INPUT DATA Start Marker

Pathway: Glutathione metabolism - Heyndrickxia coagulans DSM 1 = ATCC 7050
KEGG pathway bcoa00480
Organism: Heyndrickxia coagulans DSM 1 = ATCC 7050 (Prokaryotes > Bacteria > Bacilli > Heyndrickxia)
Class: Metabolism > Metabolism of other amino acids

Reactions:
* 5-Oxoproline => L-Glutamate. ATP + 5-Oxoproline + 2 H2O <=> ADP + Orthophosphate + L-Glutamate (R00251, EC 3.5.2.9). Catalysed by 5-oxoprolinase (ATP-hydrolysing) subunit A: BF29_1772.
* Glutathione => Glutathione disulfide. Hydrogen peroxide + 2 Glutathione <=> Glutathione disulfide + 2 H2O (R00274, EC 1.11.1.9). Catalysed by glutathione peroxidase: BF29_1700.
* Glutathione => Cys-Gly + L-Glutamate. Glutathione + H2O <=> Cys-Gly + L-Glutamate (R00494, EC 3.4.19.13). Catalysed by gamma-glutamyltranspeptidase / glutathione hydrolase: BF29_3200.
* Cys-Gly => Glycine + L-Cysteine. Cys-Gly + H2O <=> L-Cysteine + Glycine (R00899, EC 3.4.11.1). Catalysed by leucyl aminopeptidase: BF29_1266.
* Glutathione + L-Amino acid => (5-L-Glutamyl)-L-amino acid + Cys-Gly. Glutathione + L-Amino acid <=> Cys-Gly + (5-L-Glutamyl)-L-amino acid (R01262, EC 2.3.2.2). Catalysed by gamma-glutamyltranspeptidase / glutathione hydrolase: BF29_3200.
* R-S-Glutathione => R-S-Cysteinylglycine + L-Glutamate. R-S-Glutathione + H2O <=> R-S-Cysteinylglycine + L-Glutamate (R03916, EC 2.3.2.2). Catalysed by gamma-glutamyltranspeptidase / glutathione hydrolase: BF29_3200.
* R-S-Cysteinylglycine => S-Substituted L-cysteine + Glycine. R-S-Cysteinylglycine + H2O <=> S-Substituted L-cysteine + Glycine (R04951, EC 3.4.11.1). Catalysed by leucyl aminopeptidase: BF29_1266.
* NADP+ => NADPH. Isocitrate + NADP+ <=> 2-Oxoglutarate + CO2 + NADPH + H+ (R00267, EC 1.1.1.42). Catalysed by isocitrate dehydrogenase: icd (BF29_1040).
* NADP+ => NADPH. 6-Phospho-D-gluconate + NADP+ <=> D-Ribulose 5-phosphate + CO2 + NADPH + H+ (R01528, EC 1.1.1.44). Catalysed by 6-phosphogluconate dehydrogenase: gnd (BF29_2679), gnd (BF29_499).
* NADP+ => NADPH. beta-D-Glucose 6-phosphate + NADP+ <=> D-Glucono-1,5-lactone 6-phosphate + NADPH + H+ (R02736, EC 1.1.1.363, 1.1.1.49). Catalysed by glucose-6-phosphate 1-dehydrogenase: zwf (BF29_683).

INPUT DATA End Marker

**WHAT NEEDS TO BE DONE**
Every record should be output precisely as it was given.

**YOUR SOLUTION**
Pathway: Glutathione metabolism - Heyndrickxia coagulans DSM 1 = ATCC 7050
KEGG pathway bcoa00480
Organism: Heyndrickxia coagulans DSM 1 = ATCC 7050 (Prokaryotes > Bacteria > Bacilli > Heyndrickxia)
Class: Metabolism > Metabolism of other amino acids

Reactions:
* 5-Oxoproline => L-Glutamate. ATP + 5-Oxoproline + 2 H2O <=> ADP + Orthophosphate + L-Glutamate (R00251, EC 3.5.2.9). Catalysed by 5-oxoprolinase (ATP-hydrolysing) subunit A: BF29_1772.
* Glutathione => Glutathione disulfide. Hydrogen peroxide + 2 Glutathione <=> Glutathione disulfide + 2 H2O (R00274, EC 1.11.1.9). Catalysed by glutathione peroxidase: BF29_1700.
* Glutathione => Cys-Gly + L-Glutamate. Glutathione + H2O <=> Cys-Gly + L-Glutamate (R00494, EC 3.4.19.13). Catalysed by gamma-glutamyltranspeptidase / glutathione hydrolase: BF29_3200.
* Cys-Gly => Glycine + L-Cysteine. Cys-Gly + H2O <=> L-Cysteine + Glycine (R00899, EC 3.4.11.1). Catalysed by leucyl aminopeptidase: BF29_1266.
* Glutathione + L-Amino acid => (5-L-Glutamyl)-L-amino acid + Cys-Gly. Glutathione + L-Amino acid <=> Cys-Gly + (5-L-Glutamyl)-L-amino acid (R01262, EC 2.3.2.2). Catalysed by gamma-glutamyltranspeptidase / glutathione hydrolase: BF29_3200.
* R-S-Glutathione => R-S-Cysteinylglycine + L-Glutamate. R-S-Glutathione + H2O <=> R-S-Cysteinylglycine + L-Glutamate (R03916, EC 2.3.2.2). Catalysed by gamma-glutamyltranspeptidase / glutathione hydrolase: BF29_3200.
* R-S-Cysteinylglycine => S-Substituted L-cysteine + Glycine. R-S-Cysteinylglycine + H2O <=> S-Substituted L-cysteine + Glycine (R04951, EC 3.4.11.1). Catalysed by leucyl aminopeptidase: BF29_1266.
* NADP+ => NADPH. Isocitrate + NADP+ <=> 2-Oxoglutarate + CO2 + NADPH + H+ (R00267, EC 1.1.1.42). Catalysed by isocitrate dehydrogenase: icd (BF29_1040).
* NADP+ => NADPH. 6-Phospho-D-gluconate + NADP+ <=> D-Ribulose 5-phosphate + CO2 + NADPH + H+ (R01528, EC 1.1.1.44). Catalysed by 6-phosphogluconate dehydrogenase: gnd (BF29_2679), gnd (BF29_499).
* NADP+ => NADPH. beta-D-Glucose 6-phosphate + NADP+ <=> D-Glucono-1,5-lactone 6-phosphate + NADPH + H+ (R02736, EC 1.1.1.363, 1.1.1.49). Catalysed by glucose-6-phosphate 1-dehydrogenase: zwf (BF29_683).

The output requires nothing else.